Si Pep Guardiola realmente supiera que dejaría el Manchester City al final de la temporada, tampoco se lo diría a nadie.
Fuentes de alto nivel en el Etihad Stadium conocen los rumores cada vez más densos sobre el futuro de Guardiola. Se dice que el capitán de 55 años está considerando -por no decir que se inclina completamente hacia- la posibilidad de cerrar su mandato en el verano de 2026. Pero incluso las personas más cercanas al centro de poder del Man City también afirman que no pueden estar seguras.
Fuentes cercanas a SEG, la empresa representante de Guardiola dirigida por su hermano, Pere, dijeron que toda la información relacionada con el futuro del entrenador catalán siempre está absolutamente confidencial, y esta vez no es una excepción.
Sin embargo, en el mundo del fútbol todavía hay rumores, principalmente derivados de intercambios entre directores ejecutivos, representantes y jugadores de muchos clubes, de que Guardiola podría estar a punto de terminar su carrera como entrenador.

A Guardiola todavía le quedan 16 meses en el contrato firmado en noviembre de 2024. Sin embargo, todo ha llegado a tal punto que nadie se sorprendería si hubiera elegido rescindir el contrato un año antes y marcharse en el verano de 2026.
Situación contractual
En casi una década, menos cosas han molestado a Guardiola que preguntas sobre su propio futuro. Como entrenador obsesionado con el proceso de crear la victoria, siempre ha visto todo el ruido externo como un factor descuido.
Por lo tanto, Guardiola a menudo intenta cerrar el problema temprano renovando en noviembre del último año, para evitar que la segunda mitad de la temporada se vea ensombrecida por la incertidumbre. Sin embargo, cuando firmó su último contrato en noviembre de 2024, no pocas personas se sorprendieron porque el plazo era de 2 años, en lugar de un año como es habitual.
En ese momento, muchas opiniones sugerían que Guardiola solo renovaría por 12 meses, hasta el verano de 2026, justo el hito de 10 años desde que dejó el Bayern de Múnich para ir al Etihad en 2016. El hecho de que el contrato se extendiera hasta 2027 sorprendió a algunas personas dentro del City, y al mismo tiempo planteó la pregunta de si ese período de renovación adicional es un "estante" para crear una sensación de certeza o no.

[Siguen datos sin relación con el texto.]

# 3-dehydroshikimate dehydratase
KEGG ortholog K15652
Symbol: asbF
EC: 4.2.1.118

## Reactions catalysed
3-Dehydroshikimate <=> 3,4-Dihydroxybenzoate + H2O (R01627)

## Pathways
Biosynthesis of various siderophores (map00975)
Metabolic pathways (map01100)
Biosynthesis of secondary metabolites (map01110)

## Modules
Petrobactin biosynthesis, spermidine => petrobactin (M01060)

## Functional classification
Enzymes > 4. Lyases > 4.2  Carbon-oxygen lyases > 4.2.1  Hydro-lyases > 4.2.1.118  3-dehydroshikimate dehydratase

## Cross-references
GO: 0046565

## References
Pfleger BF et al. Structural and functional analysis of AsbF: origin of the stealth 3,4-dihydroxybenzoic acid subunit for petrobactin biosynthesis. Proc Natl Acad Sci U S A 105:17133-8 (2008) PMID:18955706
Pathway figure: Roles of ROS in the Ras-Raf-MEK-ERK signaling and p38 pathway (Modified from Ref
Paper: Reactive oxygen species: A double-edged sword in oncogenesis. Jin-Shui Pan, et al. World J Gastroenterol. 2009 Apr 14;15(14):1702-1707. PMC2668775, F1

Caption: Roles of ROS in the Ras-Raf-MEK-ERK signaling and p38 pathway (Modified from Ref. 31, with permission).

Cuando se le preguntó sobre su futuro a principios de enero de este año, Guardiola siguió evitando: "Tengo un contrato. Lo he dicho millones de veces. He estado aquí 10 años. Algún día me iré, pero tengo un contrato".
Cambios de humor
Aunque durante mucho tiempo ha habido una sensación de que Guardiola podría detenerse en el verano de 2026, esa sensación se ve aún más reforzada por un cambio de humor notable en las últimas semanas.
Todo comenzó después del partido de ida de semifinales de la Carabao Cup contra el Newcastle, cuando el gol de Antoine Semenyo fue anulado por el VAR. Guardiola está molesto con la calidad del árbitro, algo que no es común en él, porque Guardiola rara vez critica públicamente al árbitro después de un empate o una derrota.
Sin embargo, después de la victoria por 2-0 en St James' Park, volvió a mencionar libremente los errores que creía que habían aparecido en la derrota ante el Newcastle en la Premier League 6 semanas antes. Sin detenerse ahí, Guardiola también recordó la decisión de no sacar la tarjeta roja al portero Dean Henderson en la final de la FA Cup ante el Crystal Palace en mayo.

Continuó quejándose del árbitro tras la victoria por 2-0 ante el Wolves. Y antes del partido de vuelta contra el Newcastle, Guardiola sorprendentemente habló mucho sobre una serie de temas, desde el gasto de traspasos de los rivales en la Premier League hasta las noticias de actualidad en la rueda de prensa.
Guardiola también comenzó a mostrar una versión diferente. A veces bromeando, a veces llamando directamente al periodista, incluso respondiendo inesperadamente a más preguntas al final de la rueda de prensa cuando el departamento de comunicación del Man City estaba tratando de cerrar el intercambio. Si realmente es consciente de que estos podrían ser los últimos meses, entonces Guardiola está aprovechando cada momento.
La indignación de Guardiola con el árbitro hace que muchas personas piensen en la reacción de Sir Alex Ferguson tras la tarjeta roja de Nani en el partido contra el Real Madrid en 2013. Este fue un partido que contribuyó a que el Manchester United fuera eliminado de la Liga de Campeones.
Ferguson en ese momento fue considerado "doloroso" hasta el punto de negarse a la conferencia de prensa, y más tarde, la gente lo vio triste porque creía que un error del árbitro le había quitado la última oportunidad de conquistar la Liga de Campeones antes de dejar Old Trafford.